Las grandes decisiones requieren transparencia

Por Jesús Ruiz Nestosa

En una carta de 1755 al provincial de los jesuitas, escribe el padre Escandón que decisiones como la del Tratado de 1750, que afectan a miles de personas, no deberían realizarse lejos de la mirada pública

El 8 de noviembre de 1755, Juan de Escandón envía al provincial de los jesuitas, Francisco Martínez, un relatorio de más de ciento cincuenta páginas, fechado en Córdoba de Tucumán, con detalles del impacto que causó no tanto la noticia del tratado firmado entre España y Portugal como conocer los detalles del mismo, mantenido en riguroso secreto por los portugueses, conscientes de las ventajas que les daba.

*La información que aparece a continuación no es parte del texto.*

- h2o + chondroitin sulfate a (galnac4s-glca) proteoglycan => protein-linked serine residue (glycosaminoglycan attachment site) + chondroitin sulfate a (galnac4s-glca), free chain in the lysosome. chondroitin sulfate A proteoglycan protease, lysosome (endosome), encoded by Hyal1.
- 2 h2o + chondroitin sulfate a (galnac4s-glca), free chain => H+ + sulfate + n-acetyl-d-galactosamine + chondroitin sulfate a (galnac4s-glca), degradation product 2 in the lysosome. Beta-N-Acetylhexosaminidase A, Lysosomal, encoded by Hexa or (Hexa and LOC100756663 and LOC100756951 and LOC100766960).
- h2o + chondroitin sulfate a (galnac4s-glca), degradation product 2 => d-glucuronate + chondroitin sulfate a (galnac4s-glca), degradation product 3 in the lysosome. beta-glucuronidase, lysosomal, encoded by Gusb.
- h2o + chondroitin sulfate a (galnac4s-glca), degradation product 3 <=> H+ + sulfate + chondroitin sulfate a (galnac4s-glca), degradation product 4 in the lysosome. N-acetylgalactosamine-4-sulfatase, lysosomal, encoded by Arsb.
- h2o + chondroitin sulfate a (galnac4s-glca), degradation product 4 => n-acetyl-d-galactosamine + chondroitin sulfate a (galnac4s-glca), degradation product 5 in the lysosome. beta-N-acetylhexosaminidase, lysosomal, encoded by Hexa or (Hexa and LOC100756663 and LOC100756951 and LOC100766960).
- 4 h2o + chondroitin sulfate a (galnac4s-glca), degradation product 5 => H+ + 2 d-galactose + d-glucuronate + sulfate + aldehydo-d-xylose in the lysosome. degradation of proteoglycan linkage region, lysosomal, no gene assigned.
- h2o + chondroitin sulfate a (galnac4s-glca), free chain <=> H+ + sulfate + chondroitin sulfate a (galnac4s-glca), degradation product 1 in the lysosome. N-acetylgalactosamine-4-sulfatase, lysosomal, encoded by Arsb.
- h2o + chondroitin sulfate a (galnac4s-glca), degradation product 1 => n-acetyl-d-galactosamine + chondroitin sulfate a (galnac4s-glca), degradation product 2 in the lysosome. beta-N-acetylhexosaminidase, lysosomal, encoded by Hexa or (Hexa and LOC100756663 and LOC100756951 and LOC100766960).
- h2o + chondroitin sulfate b / dermatan sulfate (idoa2s-galnac4s), free chain <=> H+ + sulfate + chondroitin sulfate b / dermatan sulfate (idoa2s-galnac4s), degradation product 1 in the lysosome. N-acetylgalactosamine-4-sulfatase, lysosomal, encoded by Arsb.
- h2o + chondroitin sulfate b / dermatan sulfate (idoa2s-galnac4s), degradation product 1 => n-acetyl-d-galactosamine + chondroitin sulfate b / dermatan sulfate (idoa2s-galnac4s), degradation product 2 in the lysosome. beta-N-acetylhexosaminidase, lysosomal, encoded by Hexa or (Hexa and LOC100756663 and LOC100756951 and LOC100766960).
- h2o + chondroitin sulfate b / dermatan sulfate (idoa2s-galnac4s), degradation product 2 => H+ + sulfate + chondroitin sulfate b / dermatan sulfate (idoa2s-galnac4s), degradation product 3 in the lysosome. iduronate-2-sulfatase, lysosomal, encoded by Ids.
- h2o + chondroitin sulfate b / dermatan sulfate (idoa2s-galnac4s), degradation product 3 => l-iduronate + chondroitin sulfate a (galnac4s-glca), degradation product 3 in the lysosome. alpha-L-iduronidase, lysosomal, encoded by Idua.
- h2o + chondroitin sulfate e (galnac4,6dis-glca), free chain <=> H+ + sulfate + chondroitin sulfate e (galnac4,6dis-glca), degradation product 1 in the lysosome. N-acetylgalactosamine-4-sulfatase, lysosomal, encoded by Arsb.
- h2o + chondroitin sulfate e (galnac4,6dis-glca), degradation product 1 <=> H+ + sulfate + chondroitin sulfate e (galnac4,6dis-glca), degradation product 2 in the lysosome. N-acetylgalactosamine-6-sulfatase, lysosomal, encoded by Ctsa and Glb1 and Galns and Neu1.
- h2o + chondroitin sulfate e (galnac4,6dis-glca), degradation product 2 => n-acetyl-d-galactosamine + chondroitin sulfate e (galnac4,6dis-glca), degradation product 3 in the lysosome. beta-N-acetylhexosaminidase, lysosomal, encoded by Hexa or (Hexa and LOC100756663 and LOC100756951 and LOC100766960).
- h2o + chondroitin sulfate e (galnac4,6dis-glca), degradation product 3 => d-glucuronate + chondroitin sulfate e (galnac4,6dis-glca), degradation product 4 in the lysosome. beta-glucuronidase, lysosomal, encoded by Gusb.
- 3 h2o + chondroitin sulfate e (galnac4,6dis-glca), degradation product 4 => 2 H+ + 2 sulfate + n-acetyl-d-galactosamine + chondroitin sulfate e (galnac4,6dis-glca), degradation product 7 in the lysosome. Beta-N-Acetylhexosaminidase A, Lysosomal, encoded by Hexa or (Hexa and LOC100756663 and LOC100756951 and LOC100766960).
- 5 h2o + chondroitin sulfate e (galnac4,6dis-glca), degradation product 7 => 2 H+ + 2 d-galactose + d-glucuronate + 2 sulfate + aldehydo-d-xylose in the lysosome. degradation of proteoglycan linkage region, lysosomal, no gene assigned.
- h2o + chondroitin sulfate e (galnac4,6dis-glca), degradation product 4 <=> H+ + sulfate + chondroitin sulfate e (galnac4,6dis-glca), degradation product 5 in the lysosome. N-acetylgalactosamine-4-sulfatase, lysosomal, encoded by Arsb.
- h2o + chondroitin sulfate e (galnac4,6dis-glca), degradation product 5 <=> H+ + sulfate + chondroitin sulfate e (galnac4,6dis-glca), degradation product 6 in the lysosome. N-acetylgalactosamine-6-sulfatase, lysosomal, encoded by Ctsa and Glb1 and Galns and Neu1.
- h2o + chondroitin sulfate e (galnac4,6dis-glca), degradation product 6 => n-acetyl-d-galactosamine + chondroitin sulfate e (galnac4,6dis-glca), degradation product 7 in the lysosome. beta-N-acetylhexosaminidase, lysosomal, encoded by Hexa or (Hexa and LOC100756663 and LOC100756951 and LOC100766960).
- h2o + chondroitin sulfate c (galnac6s-glca), free chain <=> H+ + sulfate + chondroitin sulfate c (galnac6s-glca), degradation product 1 in the lysosome. N-acetylgalactosamine-6-sulfatase, lysosomal, encoded by Ctsa and Glb1 and Galns and Neu1.
- h2o + chondroitin sulfate c (galnac6s-glca), degradation product 1 => n-acetyl-d-galactosamine + chondroitin sulfate c (galnac6s-glca), degradation product 2 in the lysosome. beta-N-acetylhexosaminidase, lysosomal, encoded by Hexa or (Hexa and LOC100756663 and LOC100756951 and LOC100766960).
- h2o + chondroitin sulfate c (galnac6s-glca), degradation product 2 => d-glucuronate + chondroitin sulfate c (galnac6s-glca), degradation product 3 in the lysosome. beta-glucuronidase, lysosomal, encoded by Gusb.
- 2 h2o + chondroitin sulfate c (galnac6s-glca), degradation product 3 => H+ + sulfate + n-acetyl-d-galactosamine + chondroitin sulfate c (galnac6s-glca), degradation product 5 in the lysosome. Beta-N-Acetylhexosaminidase A, Lysosomal, encoded by Hexa or (Hexa and LOC100756663 and LOC100756951 and LOC100766960).
- 4 h2o + chondroitin sulfate c (galnac6s-glca), degradation product 5 => H+ + 2 d-galactose + d-glucuronate + sulfate + aldehydo-d-xylose in the lysosome. degradation of proteoglycan linkage region, lysosomal, no gene assigned.
- h2o + chondroitin sulfate c (galnac6s-glca), degradation product 3 <=> H+ + sulfate + chondroitin sulfate c (galnac6s-glca), degradation product 4 in the lysosome. N-acetylgalactosamine-6-sulfatase, lysosomal, encoded by Ctsa and Glb1 and Galns and Neu1.
- h2o + chondroitin sulfate c (galnac6s-glca), degradation product 4 => n-acetyl-d-galactosamine + chondroitin sulfate c (galnac6s-glca), degradation product 5 in the lysosome. beta-N-acetylhexosaminidase, lysosomal, encoded by Hexa or (Hexa and LOC100756663 and LOC100756951 and LOC100766960).
- h2o + chondroitin sulfate d (glcnac6s-glca2s), free chain <=> H+ + sulfate + chondroitin sulfate d (glcnac6s-glca2s), degradation product 1 in the lysosome. N-acetylgalactosamine-6-sulfatase, lysosomal, encoded by Ctsa and Glb1 and Galns and Neu1.
- h2o + chondroitin sulfate d (glcnac6s-glca2s), degradation product 1 => n-acetyl-d-galactosamine + chondroitin sulfate d (glcnac6s-glca2s), degradation product 2 in the lysosome. beta-N-acetylhexosaminidase, lysosomal, encoded by Hexa or (Hexa and LOC100756663 and LOC100756951 and LOC100766960).
- h2o + chondroitin sulfate d (glcnac6s-glca2s), degradation product 2 => H+ + sulfate + chondroitin sulfate d (glcnac6s-glca2s), degradation product 3 in the lysosome. glucuronate-2-sulfatase, lysosomal, no gene assigned.
- h2o + chondroitin sulfate d (glcnac6s-glca2s), degradation product 3 => d-glucuronate + chondroitin sulfate d (glcnac6s-glca2s), degradation product 4 in the lysosome. beta-glucuronidase, lysosomal, encoded by Gusb.
- 2 h2o + chondroitin sulfate d (glcnac6s-glca2s), degradation product 4 => H+ + sulfate + n-acetyl-d-galactosamine + chondroitin sulfate d (glcnac6s-glca2s), degradation product 6 in the lysosome. Beta-N-Acetylhexosaminidase A, Lysosomal, encoded by Hexa or (Hexa and LOC100756663 and LOC100756951 and LOC100766960).
- h2o + chondroitin sulfate d (glcnac6s-glca2s), degradation product 6 => H+ + sulfate + chondroitin sulfate c (galnac6s-glca), degradation product 5 in the lysosome. glucuronate-2-sulfatase, lysosomal, no gene assigned.
- h2o + chondroitin sulfate d (glcnac6s-glca2s), degradation product 4 <=> H+ + sulfate + chondroitin sulfate d (glcnac6s-glca2s), degradation product 5 in the lysosome. N-acetylgalactosamine-6-sulfatase, lysosomal, encoded by Ctsa and Glb1 and Galns and Neu1.
- h2o + chondroitin sulfate d (glcnac6s-glca2s), degradation product 5 => n-acetyl-d-galactosamine + chondroitin sulfate d (glcnac6s-glca2s), degradation product 6 in the lysosome. beta-N-acetylhexosaminidase, lysosomal, encoded by Hexa or (Hexa and LOC100756663 and LOC100756951 and LOC100766960).
- h2o + chondroitin sulfate b / dermatan sulfate (idoa2s-galnac4s) proteoglycan => protein-linked serine residue (glycosaminoglycan attachment site) + chondroitin sulfate b / dermatan sulfate (idoa2s-galnac4s), free chain in the lysosome. chondroitin sulfate B proteoglycan protease, lysosome (endosome), encoded by Hyal1.
- 2 h2o + chondroitin sulfate b / dermatan sulfate (idoa2s-galnac4s), free chain => H+ + sulfate + n-acetyl-d-galactosamine + chondroitin sulfate b / dermatan sulfate (idoa2s-galnac4s), degradation product 2 in the lysosome. Beta-N-Acetylhexosaminidase A, Lysosomal, encoded by Hexa or (Hexa and LOC100756663 and LOC100756951 and LOC100766960).
- h2o + chondroitin sulfate c (galnac6s-glca) proteoglycan => protein-linked serine residue (glycosaminoglycan attachment site) + chondroitin sulfate c (galnac6s-glca), free chain in the lysosome. chondroitin sulfate C proteoglycan protease, lysosome (endosome), encoded by Hyal1.
- 2 h2o + chondroitin sulfate c (galnac6s-glca), free chain => H+ + sulfate + n-acetyl-d-galactosamine + chondroitin sulfate c (galnac6s-glca), degradation product 2 in the lysosome. Beta-N-Acetylhexosaminidase A, Lysosomal, encoded by Hexa or (Hexa and LOC100756663 and LOC100756951 and LOC100766960).
- h2o + chondroitin sulfate d (glcnac6s-glca2s) proteoglycan => protein-linked serine residue (glycosaminoglycan attachment site) + chondroitin sulfate d (glcnac6s-glca2s), free chain in the lysosome. chondroitin sulfate D proteoglycan protease, lysosome (endosome), encoded by Hyal1.
- 2 h2o + chondroitin sulfate d (glcnac6s-glca2s), free chain => H+ + sulfate + n-acetyl-d-galactosamine + chondroitin sulfate d (glcnac6s-glca2s), degradation product 2 in the lysosome. Beta-N-Acetylhexosaminidase A, Lysosomal, encoded by Hexa or (Hexa and LOC100756663 and LOC100756951 and LOC100766960).
- h2o + chondroitin sulfate e (galnac4,6dis-glca) proteoglycan => protein-linked serine residue (glycosaminoglycan attachment site) + chondroitin sulfate e (galnac4,6dis-glca), free chain in the lysosome. chondroitin sulfate E proteoglycan protease, lysosome (endosome), encoded by Hyal1.
- 3 h2o + chondroitin sulfate e (galnac4,6dis-glca), free chain => 2 H+ + 2 sulfate + n-acetyl-d-galactosamine + chondroitin sulfate e (galnac4,6dis-glca), degradation product 3 in the lysosome. Beta-N-Acetylhexosaminidase A, Lysosomal, encoded by Hexa or (Hexa and LOC100756663 and LOC100756951 and LOC100766960).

El padre Escandón narra que a todos les pareció tan desmesurado lo que estaba en juego que la gente no le dio mayor importancia. Muchos ni siquiera creían que pudiera ser cierto (1). «Sólo nos dijeron lo que se les daba por la parte de oriente» y se pregunta él mismo por qué «nuestra Corte le había dado tanto sobre casi todo el reino del Perú. O qué se yo por qué sería. Lo que sí sé es que esta misma política y muy tenido secreto guardaron por la parte de occidente se diciendo por allá solamente lo que allí les daba el otro tratado, sin manifestar lo que se les daba también por norte y oriente, como lo hizo el gobernador de Mato Grosso con el padre superior de Mojos asegurándole que ya tenía en su poder el tratado, y que le concedía a Portugal los trece pueblos que de aquellas misiones caían a la otra banda del Mamoré; y era la carta de dicho gobernador que le decía: Quiera dios que muy en breve tendría V.R. el desengaño, cuando con orden del rey católico les harán despejar esas misiones y entregárselas a los portugueses; y que V.R. por lo lejos que están aun ignoran el tratado de división que han hecho las dos majestades al 13 de enero de 1750, y lo tenemos ya, y trajimos las copias y las órdenes, y sabemos los pasos de los que ya vienen a esta ejecución. Esto solo le dice y todo lo otro lo calla; así como los portugueses de acá nos callaban aquello y nos decían lo de por acá, y aun se empeñaban en persuadirnos a los de por acá a los del oriente, como el gobernador de Matto Grosso a los del occidente» (1).

El padre Escandón insiste en la solapada manera de actuar de los portugueses pues se inclina a pensar que no lo hacen de buena fe. También insiste en la extrañeza de los propios españoles ante las noticias del tratado por considerar desmesuradas las cesiones de territorio. «Mucho menos se les hacía creíble a los españoles el que ya nuestra corte sin otros informes de por acá, más de los que le hubiesen querido dar los portugueses, que no se podía allá dejar de ver que eran la parte interesada hubiese estado en un tal convenio (como en la realidad el año de 50 en que los portugueses nos lo daban ya por hecho, no estaba del todo concluido) ni menos lo hubiesen firmado, no obstante que los portugueses daban las particulares señas de que hacía ya tiempo que el tratado andaba ya impreso en Portugal» (2).

El firmante de esta carta tiene indicios claros de que los portugueses no actúan de buena fe y de que, con verdades a medias, informes parciales, prolongados silencios y, sobre todo, mucho misterio, intentan sacar el máximo provecho de una situación que ellos mismos están creando para justificar, más tarde, las acciones que han planeado con mucha anticipación.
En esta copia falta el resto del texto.